**TASK ITEM:**
All lines from the one that contains "Gene lists read" through the final line of the entries must be repeated exactly. No other lines belong in the output.

**INFORMATION:**
● ● ●

Column: Table5.xlsx-Full_Module_Edges-source
Genes (683): A2M ABLIM1 ACE ACER2 ACKR3 ACTA2 ACTG2 ACVRL1 ADAM12 ADAMTS2 ADAMTS3 ADAMTS5 ADCY3 ADCY4 ADGRA2 ADGRF5 ADGRL1 ADGRL2 ADH1B ADHFE1 ADM ADRA2A ADRB2 ADRB3 AFF1 AGTR1 AHR AHSP ALAS2 ALDH1A1 ALDH3B2 ALOX12 ALOX5AP ANGPT1 ANGPT2 ANGPTL1 ANGPTL2 ANGPTL4 ANK3 ANPEP ANTXR1 AOC3 AOX1 APLN APLNR APOD AREG ARHGAP31 ARHGEF25 ARHGEF6 ARMS2 ATF3 ATP1A2 ATP1B2 AXL B3GNT3 BAALC BCL2 BCL3 BCL6 BEST1 BGN BIN1 BMP4 BMP5 BMP6 BST2 BTNL9 C19orf33 C1QA C1QB C1QC C1R C1RL C2 C3 C3AR1 C4A C4B C7 CA1 CA4 CACHD1 CACNA1C CACNA1H CACNA2D1 CALCRL CARD16 CASP1 CASP10 CASS4 CAV1 CAVIN2 CBFA2T3 CCDC68 CCL3L1 CCL4 CCL4L2 CCL5 CCN2 CCND1 CD160 CD163 CD200R1 CD209 CD274 CD28 CD34 CD36 CD4 CD55 CD83 CD9 CD93 CDA CDH11 CDH19 CDH5 CES1 CETP CFH CFI CGA CGB3 CGB5 CHI3L1 CITED4 CLDN1 CLDN11 CLDN16 CLDN23 CLDN4 CLDN5 CLDN7 CLEC14A CLEC1B CLEC3B CLEC5A CLTB CMTM5 CNN1 CNTN4 COBLL1 COL11A1 COL14A1 COL15A1 COL16A1 COL17A1 COL18A1 COL1A1 COL1A2 COL3A1 COL4A1 COL5A1 COL5A3 COL6A1 COL6A2 COL6A3 COL8A1 COL8A2 COLEC10 COX4I2 CP CR1 CREB3L2 CREM CRH CRMP1 CRYAB CSF1 CSF2RB CSF3R CSH1 CSH2 CSPG4 CST7 CTTN CUBN CX3CR1 CXCL1 CXCL12 CXCL2 CXCL5 CXCL8 CXCR1 CXCR5 CYB5R1 CYBB CYP11A1 CYP19A1 CYP1B1 CYP4F3 CYSLTR1 CYSLTR2 CYTH4 DACH1 DACT1 DCN DDIT3 DDR2 DEFA1B DES DGKG DIO3 DIPK2A DKK1 DKK3 DLC1 DLK1 DLL1 DLL4 DMTN DNAH2 DOC2B DOCK2 DOCK6 DOK6 DPT DPYSL3 DTNA DUSP6 EBF1 EBF3 ECE1 EDIL3 EDN1 EDNRA EDNRB EFEMP2 EFNB2 EGFL7 EGR1 EGR2 EGR3 ELF3 ELN ELOVL2 ELOVL4 EMILIN1 ENDOU ENPP1 ENPP2 ENTPD1 EOMES EPB41L2 EPB42 EPCAM EPHA1 EPHB2 EPHB6 ERBB2 EREG ERVFRD-1 ESAM ESR1 ETS1 EVPL F13A1 F3 F8 FABP4 FABP5 FADS2 FAM20A FAS FAT4 FBLN1 FBLN2 FBLN5 FCER1G FCGR1A FCGR2A FCGR2B FCGR3A FCGR3B FCN3 FCRL3 FDX1 FFAR2 FGF10 FGF13 FGF2 FGF7 FGFBP2 FGFR1 FGFR3 FGL2 FILIP1 FKBP5 FLI1 FLNA FLRT3 FLT1 FLT4 FMNL3 FMOD FOLR2 FOSB FOSL1 FOXF1 FOXO1 FPR2 FSCN1 FST FURIN FZD2 FZD4 GAS6 GATA4 GATA6 GBP4 GCM1 GDA GDNF GFI1B GFPT2 GH1 GH2 GIMAP1 GIMAP4 GIMAP5 GIMAP6 GIMAP7 GJA4 GLDN GNA14 GNAL GNAZ GNG11 GNG2 GNGT1 GNLY GP1BA GP1BB GP6 GP9 GPC3 GPC4 GPER1 GPIHBP1 GPR34 GPX7 GRAMD1B GRAP GRAP2 GSTA3 GSTM1 GUCY1A1 GUCY1A2 GUCY1B1 GYPC GZMA GZMB GZMH H1-2 H2AC6 H2BC12 H2BC21 H2BC5 HAAO HAND2 HBA1 HBA2 HBB HBEGF HBG1 HDAC9 HEY1 HEYL HGF HHEX HIF1A HIPK2 HLA-A HLA-B HLA-DRB5 HLA-G HOXA10 HOXA11 HPGD HPGDS HPSE HSD11B2 HSD17B1 HSD3B1 HSPA12B HSPA6 HSPB1 HYAL2 ICAM1 ICAM2 ID1 IDO1 IDO2 IFI27 IFI44 IFI44L IFIT1 IFIT1B IFIT2 IFIT3 IFITM1 IFITM2 IFITM3 IGF1 IGFBP2 IGFBP3 IGFBP4 IGFBP5 IGFBP7 IL12RB2 IL15RA IL1B IL1R1 IL1R2 IL2RA IL2RB IL2RG IL32 IL33 IL33R IL3RA INHA INHBA INSR IRAK3 IRS1 ITGA1 ITGA2 ITGA2B ITGA4 ITGA5 ITGA9 ITGAM ITGB3 ITGB5 ITPKB ITPR1 JAM2 JPH2 JUN KAZN KCNJ15 KCNMA1 KCTD15 KDR KIF21A KISS1 KIT KITLG KLF2 KLF9 KLRC1 KLRC3 KLRD1 KLRF1 KMO KRT14 KRT19 KRT7 KRT8 LAMA2 LAMA4 LAMB3 LAMC3 LCP2 LDB2 LEF1 LEP LFNG LGALS13 LGALS9C LHX6 LIMS2 LINGO1 LIPE LIPG LMOD1 LOC102723407 LPAR1 LPAR6 LPCAT2 LPL LRP6 LRRC32 LRRC4B LRRK2 LRRTM2 LTBP2 LTBP4 LTF LUM LYVE1 MAF MAFF MAGEH1 MAGEL2 MAN1C1 MAOA MAOB MAP1A MAP1B MAPK11 MAPRE2 MAPRE3 MAPT MCAM MECOM MEF2A MEF2C MEOX2 MERTK MFAP2 MFNG MGP MMP16 MMP2 MMP9 MMRN1 MMRN2 MOCOS MRC1 MS4A1 MS4A6A MSN MSR1 MUC1 MX1 MX2 MYH11 MYL9 MYLK MYOCD NAIP NCAM1 NCKAP1L NCR1 NDN NECTIN3 NES NFASC NFATC1 NFIB NFKBIA NGFR NID1 NKG7 NLGN4X NLRP1 NNAT NOS3 NOTCH1 NPR1 NR4A2 NTRK2 OAS2 OLFML3 PAK6 PAPPA PAPSS2 PCDH12 PDE2A PDE5A PDGFRA PDGFRB PDPN PEAR1 PECAM1 PF4 PF4V1 PFKFB3 PGR PIK3CG PIK3R3 PITX2 PLA2G2A PLA2G4C PLAT PLAU PLAUR PLB1 PLCB2 PLCB4 PLCG1 PLIN2 PLXNA4 PLXNC1 PLXND1 PMP22 PODXL PPBP PRF1 PRICKLE2 PRKAG2 PRKCA PRKCZ PRKG1 PROCR PROM1 PSG1 PSG11 PSG2 PSG3 PSG4 PSG5 PSG6 PSG8 PSG9 PTN PTPRB PTPRC RAMP2 RAMP3 RAP1GAP RASGRP1 ROBO2 ROBO4 ROR2 RSAD2 RSPO3 RUNX1 RUNX1T1 RYR2 SALL1 SAMD9 SAMD9L SCARF1 SCN11A SCN4B SCN7A SDC2 SDC4 SELE SELP SEMA3A SEMA3B SEMA5A SEPTIN3 SERPINB2 SERPINE1 SERPINE2 SGMS2 SH2D1B SHC2 SLC30A2 SLC38A1 SLC3A2 SLC7A1 SLC7A5 SLIT3 SNAI2 SOCS3 SOX17 SPP1 SPTB SPTBN2 STS STX11 TAGLN TAL1 TBX21 TEK TGFB1 TGFB2 TGFB3 THBS1 THY1 TIE1 TLR2 TLR4 TMEM176A TMOD1 TNXB TREM1 TRPC6 TUBA1A TUBA8 TUBB3 VCAM1 VIM VIPR1 VTN ZEB1
Genes (288): MMAB HNRNPR DNAJA1 HSD17B12 TAOK2 AHNAK PRKCA IMMT PIM1 TRIM28 MAZ HNRNPUL2 HNRNPUL1 IPO4 LAMA5 MSMO1 MYH14 SIRT1 ZFR RACK1 CSNK2A1 CDK1 SF3B3 PON2 CCT3 ERLIN2 MRPS34 IRS2 NAP1L1 MRPS31 ZC3HAV1 IPO7 CPSF1 DHCR7 FIP1L1 EEF1D ILF3 UBR5 TNPO1 SUPT16H RPL13A MAP2K3 ERLEC1 LENG8 PRKACA RPL10A PAK2 C11orf58 EIF2AK2 SSB VDAC2 DBNL ATR MDN1 HMGA1 RPN2 HSPA4 CLK2 HEATR1 CALU COL18A1 SQSTM1 CPT1A CDK2 MRPL18 PIP4P1 DDX1 CSNK1A1 RPS6KA3 SRSF3 UTP20 SDC1 WDR33 SRSF2 ATP6V1A STMN1 IFI16 SVIL PRPF39 ANXA2 RPS6KB2 S100A10 MAP2K6 CAMK2G MRPS27 RNF213 HIPK2 AKT1 SYNCRIP CPSF4 DNAAF5 MAPK13 XPOT RUVBL2 MBD1 RRAS2 PRDX3 DYNC1H1 GPC6 GSK3A MRPS30 PCMTD1 SERBP1 SMC4 SF3B2 UNC45A CAMK2A TPM4 CPSF3 PCNA C6orf47 GCN1 SPTLC1 SGK3 LAD1 ETFA CPS1 HNRNPA0 INF2 IWS1 ZNF326 THRAP3 MRPL4 MRPL22 PRKCE RCN2 MYH10 ATXN10 WNK1 AURKA PIK3CA MAP2K4 HSPA8 CTNNB1 TOMM22 ATP2A2 TUBB4B CDK4 PDPK1 DARS1 CSNK2A2 NIPSNAP1 PIK3R2 RALY CORO1C LRRC59 MAPK3 IARS1 PRKCB TNPO3 SGPL1 LATS2 CS ABCC1 PLK1 ACO2 NUP93 HNRNPAB RPS6KB1 NLK ACSL3 COPB1 MAPK12 MYO1C PDS5A HADHB DHX15 PCID2 SLIRP NCAPG2 AURKB ATP6V1B1 GBF1 BAG2 CCAR2 CAND1 IDH2 FANCI DNAJC7 GLS BCR CRAT RPN1 REEP5 LRRD1 PDCD2 ACAT1 HYOU1 PDCD5 HADHA PCYOX1 CANX LATS1 HSPA2 ILK ANO3 MRPS22 MAPKAPK3 MRPS35 GSK3B MLF2 SF3B1 SNRPF NOC2L THUMPD1 CYP24A1 SEL1L DCTPP1 IRS1 AKT2 AKT3 RPL35 DAP3 ENY2 MRPL50 LAMB1 MRPL44 PRKD1 CCT4 VCP RAN LARP7 SNRPD2 BAG5 ILF2 SMC2 PRKG2 RNH1 COPG1 NUP205 PRKDC ATP5MF MAPKAPK5 PYGB VIM HSPH1 DHX9 DYRK2 ADAR GTF2I CAD VCL ALDH2 ZNF346 RUVBL1 SGK1 PAK1 PRKCQ MRPS18B CPSF2 LRPPRC MCM3AP MRPS9 MTOR NOP9 FDFT1 HNRNPC HSPB1 PTCD3 MRPS5 PABPC4 MAPKAPK2 RPSA BCKDK RARS1 CDC7 IPO5 MAP2K1 DAPK1 RAF1 SRRM2 RPS6KA1 MRPL49 PRKG1 P4HB STAU1 XPO5 MRPL1 EEF1B2 EPRS1 AKAP8L TCP1 CDK5 CPT2 AGRN CSE1L XPO1 ATM
Column: 41467_2023_41442_MOESM7_ESM.xlsx-IAVsiRNA_CellViability-siRNA_Target_Gene; 41467_2023_41442_MOESM7_ESM.xlsx-IAVsiRNA_Infectivity-siRNA_Target_Gene
Caption: and kinase factors in IAV infection, we adapted an arrayed siRNA screening approach81 in A5**4**  Supplementary Data 4

Genes (55): UBR5 RUVBL2 MAPKAPK5 SEL1L SSB DNAAF5 HNRNPC P4HB DNAJC7 ZC3HAV1 COPB1 XPO1 MYH14 SERBP1 SF3B3 ACE2 INF2 RAN LATS2 PRKDC MAPK3 PDCD2 PYGB ATP5MF HNRNPUL2 SVIL SNRPF TNPO1 MYH10 AURKB SRRM2 TOMM22 ABCC1 ANO3 AURKA CSE1L MAPKAPK2 VCL CCT4 DNAJA1 MAPK12 CORO1C CSNK2A1 DYNC1H1 AHNAK SRSF3 MCM3AP HSPA4 FANCI PCID2 ATP6V1A DHX9 SNRPD2 GPC6 UNC45A
Column: 41467_2023_41442_MOESM7_ESM.xlsx-SARS2siRNA_CellViability-siRNA_Target_Gene; 41467_2023_41442_MOESM7_ESM.xlsx-SARS2siRNA_Infectivity-siRNA_Target_Gene
Caption: and kinase factors in IAV infection, we adapted an arrayed siRNA screening approach81 in A5**4**  Supplementary Data 4

Paper: PMC10533562 (part 2 of 4)
Paper: PMC10471733
Gene lists read by software from the paper's tables and supplementary files (Rummagene). Names were converted to human gene symbols, whatever the organism studied; row order is not kept.

Column: v319.xml-Table_2-Gene_Symbol
Genes (24): GGCT A2M TTR C3 APOD C4A FGA APOA4 TFPI DCD RPLP2 LPA APOA2 SHANK1 LCN1 HBB ENO1 CTSD CSTA APOL1 F11 KLK7 PRDX2 CTSB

● ● ●

**OUTPUT:**
Gene lists read by software from the paper's tables and supplementary files (Rummagene). Names were converted to human gene symbols, whatever the organism studied; row order is not kept.

Column: v319.xml-Table_2-Gene_Symbol
Genes (24): GGCT A2M TTR C3 APOD C4A FGA APOA4 TFPI DCD RPLP2 LPA APOA2 SHANK1 LCN1 HBB ENO1 CTSD CSTA APOL1 F11 KLK7 PRDX2 CTSB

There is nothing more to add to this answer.